**** Records shown ****

Regulon: TyrR1 regulon
Species: Pseudoalteromonas haloplanktis TAC125
Database: RegPrecise 3
Biological process: Aromatic amino acid metabolism
Effector: Tyrosine; Phenylalanine
Regulator family: TyrR
Regulator locus tag: PSHAa2157
Regulog: TyrR1 - Alteromonadales
Regulator type: Transcription factor
Regulation mode: activator (repressor)
Size: 5 genes in 4 operons
Method: comparative genomics reconstruction; positions are relative to the first gene's start codon

Regulated operons:
- tyrR1. Site: ATGTCCAAATTTGTTTACAT at -88 (score 4.7). Genes: tyrR1 (PSHAa2157): Transcriptional regulator of aromatic amino acid biosynthesis and degradation, TyrR family.
- tyrA. Sites: TCGTATTGATTAGTTTACTT at -61 (score 4.1); ATGTAAACTTAAGTTGGCGT at -39 (score 4.5). Genes: tyrA (PSHAa0949): Chorismate mutase I (EC 5.4.99.5) / Cyclohexadienyl dehydrogenase (EC 1.3.1.12)(EC 1.3.1.43).
- phhA-phhB. Site: GTGTAATTTTAAGTGTACAA at -162 (score 5.4). Genes: phhA (PSHAa2043): Phenylalanine-4-hydroxylase (EC 1.14.16.1); phhB (PSHAa2042): Pterin-4-alpha-carbinolamine dehydratase (EC 4.2.1.96).
- tyrP. Site: TTGTAAATAGATAATTACAC at -173 (score 5.2). Genes: tyrP (PSHAa2117): Tyrosine-specific transport protein.
Protein in Taxus cuspidata: studied in [Wheeler 2001, Hefner 1996, Walker 2001]; T5aOH (Q6WG30) (expression in yeast and Sf9 system) [Jennewein 2004]; T5aOH (Q6WG30) [Rontein 2008, Edgar 2016, Sagwan-Barkdoll 2018, Rouck 2017, Walls 2020, Li 2019]
Reaction and mechanism in Taxus cuspidata: taxa-4,11-diene + [reduced NADPH-hemoprotein reductase] + O2 = taxa-4(20),11-dien-5alpha-ol + [oxidized NADPH-hemoprotein reductase] + H2O (requires P450, reaction includes rearrangement of the 4(5)-double bound to a 4(20)-double bond, possibly through allylic oxidation, proposed mechanism) [Hefner 1996]; taxa-4,11-diene + [reduced NADPH-hemoprotein reductase] + O2 = taxa-4(20),11-dien-5alpha-ol + [oxidized NADPH-hemoprotein reductase] + H2O (mechanism involving promiscuous radical abstraction with selective oxygen insertion) [Jennewein 2004]; taxa-4,11-diene + [reduced NADPH-hemoprotein reductase] + O2 = taxa-4(20),11-dien-5alpha-ol + [oxidized NADPH-hemoprotein reductase] + H2O (reaction mechanism) [Rontein 2008]
Natural substrates and products in Taxus cuspidata: taxa-4,11-diene + [reduced NADPH-hemoprotein reductase] + O2 -> taxa-4(20),11-dien-5alpha-ol + [oxidized NADPH-hemoprotein reductase] + H2O [Wheeler 2001, Walker 2001, Rontein 2008, Edgar 2016, Rouck 2017]; taxa-4,11-diene + [reduced NADPH-hemoprotein reductase] + O2 -> taxa-4(20),11-dien-5alpha-ol + [oxidized NADPH-hemoprotein reductase] + H2O (reaction is completely dependent on NADPH, enzyme catalyzes the first oxygenating step in taxol biosynthesis pathway) [Hefner 1996]; cDNAs encoding taxa-4(5),11(12)-diene synthase and CYP725A4 are introduced in Nicotiana sylvestris for specific expression in trichome cells. The co-expression does not lead to the production of the expected 5-hydroxytaxa-4(20),11(12)-diene. Instead, taxa-4(5),11(12)-diene is quantitatively converted to a novel taxane [Rontein 2008]; taxa-4(5),11(12)-diene + [reduced NADPH-hemoprotein reductase] + O2 -> 5(12)-oxa-3(11)-cyclotaxane + [oxidized NADPH-hemoprotein reductase] + H2O (hydroxylation of the C-5alpha is the first of the oxidations resulting in taxol; product: OCT is a cyclic ether) [Rontein 2008]; taxadiene + [reduced NADPH-hemoprotein reductase] + O2 -> taxadiene-5alpha-ol + [oxidized NADPH-hemoprotein reductase] + H2O [Sagwan-Barkdoll 2018]
Substrates and products in Taxus cuspidata: taxa-4,11-diene + [reduced NADPH-hemoprotein reductase] + O2 -> taxa-4(20),11-dien-5alpha-ol + [oxidized NADPH-hemoprotein reductase] + H2O (reaction is completely dependent on NADPH) [Hefner 1996]; taxa-4(20),11(12)-diene + [reduced NADPH-hemoprotein reductase] + O2 -> taxa-4(20),11(12)-dien-5alpha-ol + [oxidized NADPH-hemoprotein reductase] + H2O (preferred substrate) [Jennewein 2004]; taxa-4(5),11(12)-diene + [reduced NADPH-hemoprotein reductase] + O2 -> taxa-4(20),11(12)-dien-5alpha-ol + [oxidized NADPH-hemoprotein reductase] + H2O [Jennewein 2004]; the recombinant enzyme produces 5(12)-oxa-3(11)-cyclotaxane, a tritiated oxidized taxane, instead of taxa-4(20),11-dien-5alpha-ol, structural analysis of the compound, overview [Rontein 2008]
Cofactors in Taxus cuspidata: NADPH (absolutely required) [Hefner 1996]; NADPH [Rontein 2008]
Activators (+) in Taxus cuspidata: FAD (saturating amounts increase activity) [Hefner 1996]; FMN (saturating amounts increase activity) [Hefner 1996]
Inhibitors (-) in Taxus cuspidata: clotrimazole (0.003 mM, complete inhibition) [Hefner 1996]; CO (inhibits taxadiene hydroxylation in the dark, inhihibition is partially reversed by blue light at 450 nm) [Hefner 1996]; cytochrome c (0.4 mM, 50% inhibition) [Hefner 1996]; miconazole (0.003 mM, complete inhibition) [Hefner 1996]
KM in Taxus cuspidata: 0.006 mM for taxa-4,11-diene (approx. value) [Hefner 1996]; 0.016 mM for taxa-4(20),11(12)-diene (pH 7.5) [Jennewein 2004]; 0.024 mM for taxa-4(5),11(12)-diene (pH 7.5) [Jennewein 2004]; 0.0069 mM for taxa-4(5),11(12)-diene [Rontein 2008]
Localisation in Taxus cuspidata: microsome [Wheeler 2001, Jennewein 2004]; microsome (70% activity resides in light membrane fraction, approx. 25% in dense membrane fraction) [Hefner 1996]; membrane [Rouck 2017]
Source tissue in Taxus cuspidata: cell suspension culture [Wheeler 2001, Hefner 1996]; leaf [Rontein 2008]; needle [Li 2019]
pH optimum in Taxus cuspidata: 7.2 (activity in extracts, approx. 50% of maximal activity at pH 6.2 and pH 8.2) [Hefner 1996]
Temperature optimum in Taxus cuspidata: 30 °C (assay at) [Rontein 2008]
Cloning in Taxus cuspidata: cDNAs encoding taxa-4(5),11(12)-diene synthase and CYP725A4 are introduced in Nicotiana sylvestris for specific expression in trichome cells. Production of truncated TS in Escherichia coli. The TS cDNA coding for a protein truncated at the N-terminus at amino acid position 75 is cloned in the pET-30b expression vector. Furthermore, CYP725A4 is expressed in yeast. [Rontein 2008]; CYP725A4, DNA and amino acid sequence determination and analysis, expression in the Saccharomyces cerevisiae WAT11 strain containing the Arabidopsis reductase ATR1, and co-expression in Nicotiana sylvestris with taxa-4(5),11(12)-diene synthase, which does not lead to 5alpha-hydroxytaxa-4(20),11(12)-diene, but to formation of 5(12)-oxa-3(11)-cyclotaxane, a tritiated oxidized taxane, structural analysis of the compound, phenotype, overview [Rontein 2008]; expressed in Saccharomyces cerevisiae and Escherichia coli [Edgar 2016]; expressed in Escherichia coli C41(DE3) cells [Sagwan-Barkdoll 2018]; expressed in Escherichia coli BL21 (DE3) cells [Rouck 2017]
Purification in Taxus cuspidata: Ni-NTA resin column chromatography [Rouck 2017]
Application in Taxus cuspidata: medicine (enzyme may be useful in the biological production of the potent antimitotic drug taxol which shows activity against a range of cancers) [Hefner 1996, Walker 2001]; drug development (paclitaxel is a successful anticancer drug) [Rontein 2008]; synthesis (engineered biosynthetic pathway for taxane production in Saccharomyces cerevisiae via chromosomal integration of Taxus cuspidata CYP725A4 and CPR genes. When expressed in the Saccharomyces cerevisiae strain, a potential T5alphaol isomer is the predominant product with maximum titers of 24 and 31 mg/l at micro and 1 l bioreactor scale, respectively. Total oxygenated taxane titers are improved to 78 mg/l and the acetylated acetylated T5alpha product is detected with a final titer of 3.7 mg/l) [Walls 2020]; synthesis (expression of taxadiene synthase, taxadiene-5alpha-hydroxylase, and cytochrome P450 reductase in Nicotiana benthamiana. Using a chloroplastic compartmentalized metabolic engineering strategy and enhancement of isoprenoid precursors, the engineered plants can produce taxadiene and taxadiene-5alpha-ol at 56.6 microg/g fresh weight and 1.3 microg /g fresh weight, respectively) [Li 2019]
Names used in Taxus cuspidata: CYP725A4 [Rontein 2008, Edgar 2016, Sagwan-Barkdoll 2018, Rouck 2017, Walls 2020]; taxa-4(5),11(12)-diene 5-hydroxylase [Rontein 2008]; taxa-4(5),11(12)-diene 5alpha-hydroxylase [Rontein 2008]; 5alphaCYP [Edgar 2016]; taxadiene-5alpha-hydroxylase [Edgar 2016, Rouck 2017]
[Seefeldt 1989] Seefeldt, L.C.; Arp, D.J. Oxygen effects on the nickel- and iron-containing hydrogenase from Azotobacter vinelandii (1989), Biochemistry, 28, 1588-1596.
[Serebryakova 1996] Serebryakova, L.T.; Medina, M.; Zorin, N.A.; Gogotov, I.N.; Cammack, R. Reversible hydrogenase of Anabaena variabilis ATCC 29413. Catalytic properties and characterization of redox centers (1996), FEBS Lett., 383, 79-82.
[Sawers 1986] Sawers, R.G.; Boxer, D.H. Purification and properties of membrane-bound hydrogenase isoenzyme 1 from anaerobically grown Escherichia coli K12 (1986), Eur. J. Biochem., 156, 265-275.
[Santiago 1997] Santiago, B.; Meyer, O. Purification and molecular characterization of the H2 uptake membrane-bound NiFe-hydrogenase from the carboxidotrophic bacterium Oligotropha carboxidovorans (1997), J. Bacteriol., 179, 6053-6060.
[Nijenhuis 2005] Nijenhuis, I.; Zinder, S.H. Characterization of hydrogenase and reductive dehalogenase activities of Dehalococcoides ethenogenes strain 195 (2005), Appl. Environ. Microbiol., 71, 1664-1667.
[Chardin 2003] Chardin, B.; Giudici-Orticoni, M.T.; De Luca, G.; Guigliarelli, B.; Bruschi, M. Hydrogenases in sulfate-reducing bacteria function as chromate reductase (2003), Appl. Microbiol. Biotechnol., 63, 315-321.
[Rodrigues 2003] Rodrigues, R.; Valente, F.M.A.; Pereira, I.A.C.; Oliveira, S.; Rodrigues-Pousada, C. A novel membrane-bound Ech [NiFe] hydrogenase in Desulfovibrio gigas (2003), Biochem. Biophys. Res. Commun., 306, 366-375.
[George 2004] George, S.J.; Kurkin, S.; Thorneley, R.N.; Albracht, S.P. Reactions of H2, CO, and O2 with active [NiFe]-hydrogenase from Allochromatium vinosum. A stopped-flow infrared study (2004), Biochemistry, 43, 6808-6819.
[Zadvorny 2004] Zadvorny, O.A.; Zorin, N.A.; Gogotov, I.N.; Gorlenko, V.M. Properties of stable hydrogenase from the purple sulfur bacterium Lamprobacter modestohalophilus (2004), Biochemistry, 69, 164-169.
[Lamle 2005] Lamle, S.E.; Albracht, S.P.; Armstrong, F.A. The mechanism of activation of a [NiFe]-hydrogenase by electrons, hydrogen, and carbon monoxide (2005), J. Am. Chem. Soc., 127, 6595-6604.
[Coppi 2004] Coppi, M.V.; O'Neil, R.A.; Lovley, D.R. Identification of an uptake hydrogenase required for hydrogen-dependent reduction of Fe(III) and other electron acceptors by Geobacter sulfurreducens (2004), J. Bacteriol., 186, 3022-3028.
[Gross 2004] Gross, R.; Pisa, R.; Sanger, M.; Lancaster, C.R.; Simon, J. Characterization of the menaquinone reduction site in the diheme cytochrome b membrane anchor of Wolinella succinogenes NiFe-hydrogenase (2004), J. Biol. Chem., 279, 274-281.
[Laska 2003] Laska, S.; Lottspeich, F.; Kletzin, A. Membrane-bound hydrogenase and sulfur reductase of the hyperthermophilic and acidophilic archaeon Acidianus ambivalens (2003), Microbiology, 149, 2357-2371.
[Oliveira 2004] Oliveira, P.; Leitao, E.; Tamagnini, P.; Moradas-Ferreira, P.; Oxelfelt, F. Characterization and transcriptional analysis of hupSLW in Gloeothece sp. ATCC 27152: an uptake hydrogenase from a unicellular cyanobacterium (2004), Microbiology, 150, 3647-3655.
[Baginsky 2005] Baginsky, C.; Brito, B.; Imperial, J.; Ruiz-Argueeso, T.; Palacios, J.M. Symbiotic hydrogenase activity in Bradyrhizobium sp. (Vigna) increases nitrogen content in Vigna unguiculata plants (2005), Appl. Environ. Microbiol., 71, 7536-7538.
[Leul 2005] Leul, M.; Mattsson, U.; Sellstedt, A. Molecular characterization of uptake hydrogenase in Frankia (2005), Biochem. Soc. Trans., 33, 64-66.
[Osz 2005] Osz, J.; Bagyinka, C. An autocatalytic step in the reaction cycle of hydrogenase from Thiocapsa roseopersicina can explain the special characteristics of the enzyme reaction (2005), Biophys. J., 89, 1984-1989.
[Buhrke 2005] Buhrke, T.; Lenz, O.; Krauss, N.; Friedrich, B. Oxygen tolerance of the H2-sensing [NiFe] hydrogenase from Ralstonia eutropha H16 is based on limited access of oxygen to the active site (2005), J. Biol. Chem., 280, 23791-23796.
[Long 2007] Long, M.; Liu, J.; Chen, Z.; Bleijlevens, B.; Roseboom, W.; Albracht, S.P. Characterization of a HoxEFUYH type of [NiFe] hydrogenase from Allochromatium vinosum and some EPR and IR properties of the hydrogenase module (2007), J. Biol. Inorg. Chem., 12, 62-78.
[Kutty 2006] Kutty, R.; Bennett, G.N. Studies on inhibition of transformation of 2,4,6-trinitrotoluene catalyzed by Fe-only hydrogenase from Clostridium acetobutylicum (2006), J. Ind. Microbiol. Biotechnol., 33, 368-376.
[Ghirardi 2007] Ghirardi, M.L.; Posewitz, M.C.; Maness, P.; Dubini, A.; Yu, J.; Seibert, M. Hydrogenases and hydrogen photoproduction in oxygenic photosynthetic organisms (2007), Annu. Rev. Plant Biol., 58, 71-91.
[Jen 2007] Jen, C.J.; Chou, C.H.; Hsu, P.C.; Yu, S.J.; Chen, W.E.; Lay, J.J.; Huang, C.C.; Wen, F.S. Flow-FISH analysis and isolation of clostridial strains in an anaerobic semi-solid bio-hydrogen producing system by hydrogenase gene target (2007), Appl. Microbiol. Biotechnol., 74, 1126-1134.
[Maeda 2007] Maeda, T.; Sanchez-Torres, V.; Wood, T.K. Escherichia coli hydrogenase 3 is a reversible enzyme possessing hydrogen uptake and synthesis activities (2007), Appl. Microbiol. Biotechnol., 76, 1035-1042.
[Maeda 2008] Maeda, T.; Sanchez-Torres, V.; Wood, T.K. Protein engineering of hydrogenase 3 to enhance hydrogen production (2008), Appl. Microbiol. Biotechnol., 79, 77-86.
[Hong 2008] Hong, Y.G.; Guo, J.; Sun, G.P. Identification of an uptake hydrogenase for hydrogen-dependent dissimilatory azoreduction by Shewanella decolorationis S12 (2008), Appl. Microbiol. Biotechnol., 80, 517-524.
[Tsygankov 2007] Tsygankov, A.A.; Minakov, E.A.; Zorin, N.A.; Gosteva, K.S.; Voronin, O.G.; Karyakin, A.A. Measuring the pH dependence of hydrogenase activities (2007), Biochemistry, 72, 968-973.
[Forzi 2007] Forzi, L.; Hellwig, P.; Thauer, R.K.; Sawers, R.G. The CO and CN(-) ligands to the active site Fe in [NiFe]-hydrogenase of Escherichia coli have different metabolic origins (2007), FEBS Lett., 581, 3317-3321.
[Lenz 2007] Lenz, O.; Zebger, I.; Hamann, J.; Hildebrandt, P.; Friedrich, B. Carbamoylphosphate serves as the source of CN(-), but not of the intrinsic CO in the active site of the regulatory [NiFe]-hydrogenase from Ralstonia eutropha (2007), FEBS Lett., 581, 3322-3326.
[Hambourger 2008] Hambourger, M.; Gervaldo, M.; Svedruzic, D.; King, P.W.; Gust, D.; Ghirardi, M.; Moore, A.L.; Moore, T.A. [FeFe]-hydrogenase-catalyzed H2 production in a photoelectrochemical biofuel cell (2008), J. Am. Chem. Soc., 130, 2015-2022.
[Vogt 2008] Vogt, S.; Lyon, E.J.; Shima, S.; Thauer, R.K. The exchange activities of [Fe] hydrogenase (iron-sulfur-cluster-free hydrogenase) from methanogenic archaea in comparison with the exchange activities of [FeFe] and [NiFe] hydrogenases (2008), J. Biol. Inorg. Chem., 13, 97-106.
[Shima 2008] Shima, S.; Pilak, O.; Vogt, S.; Schick, M.; Stagni, M.S.; Meyer-Klaucke, W.; Warkentin, E.; Thauer, R.K.; Ermler, U. The crystal structure of [Fe]-hydrogenase reveals the geometry of the active site (2008), Science, 321, 572-575.
[Xing 2008] Xing, D.; Ren, N.; Rittmann, B. Genetic diversity of hydrogen-producing bacteria in an acidophilic ethanol-H2-coproducing system, analyzed using the [Fe]-hydrogenase gene (2008), Appl. Environ. Microbiol., 74, 1232-1239.
microRNA: hsa-miR-106a-5p
Species: Rattus norvegicus
Database: miRTarBase
Content: experimentally tested microRNA to target interactions; genes are those of the organism named

Repressed targets with strong evidence (1):
- Tcf4 (transcription factor 4): Luciferase reporter assay, Western blotting, qRT-PCR, Flow cytometry; PMID 34278441
Organism: Homo sapiens
Assembly: Heterodimer

Components:
- FOXP4 (Forkhead box protein P4, UniProt Q8IVH2), 2 copies

Evidence: biological system reconstruction evidence based on paralogy evidence used in manual assertion (ECO:0005546)
References: PMID 25027557, PMID 37485372

Complex: FOXP4 transcription factor homodimer
Complex Portal accession: CPX-8807

Transcriptional regulator with a role in the development of the central nervous system, regulating transcription of genes involved in early neuronal development mainly through transcriptional repression.

Properties: Forms an intertwined, domain-swapped dimer in the absence of DNA. FOXP dimers can bind two separate DNA sites.

Gene Ontology: core promoter sequence-specific DNA binding (GO:0001046); negative regulation of DNA-templated transcription (GO:0045892); DNA-binding transcription factor activity, RNA polymerase II-specific (GO:0000981); transcription regulator complex (GO:0005667); nucleus (GO:0005634)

****

◆ Exercise directions: In the material above, find the line with "- Tcf4 (transcription"; then retype it and every line after it through the last, exactly as written.

◆ Answer section:
- Tcf4 (transcription factor 4): Luciferase reporter assay, Western blotting, qRT-PCR, Flow cytometry; PMID 34278441
Organism: Homo sapiens
Assembly: Heterodimer

Components:
- FOXP4 (Forkhead box protein P4, UniProt Q8IVH2), 2 copies

Evidence: biological system reconstruction evidence based on paralogy evidence used in manual assertion (ECO:0005546)
References: PMID 25027557, PMID 37485372

Complex: FOXP4 transcription factor homodimer
Complex Portal accession: CPX-8807

Transcriptional regulator with a role in the development of the central nervous system, regulating transcription of genes involved in early neuronal development mainly through transcriptional repression.

Properties: Forms an intertwined, domain-swapped dimer in the absence of DNA. FOXP dimers can bind two separate DNA sites.

Gene Ontology: core promoter sequence-specific DNA binding (GO:0001046); negative regulation of DNA-templated transcription (GO:0045892); DNA-binding transcription factor activity, RNA polymerase II-specific (GO:0000981); transcription regulator complex (GO:0005667); nucleus (GO:0005634)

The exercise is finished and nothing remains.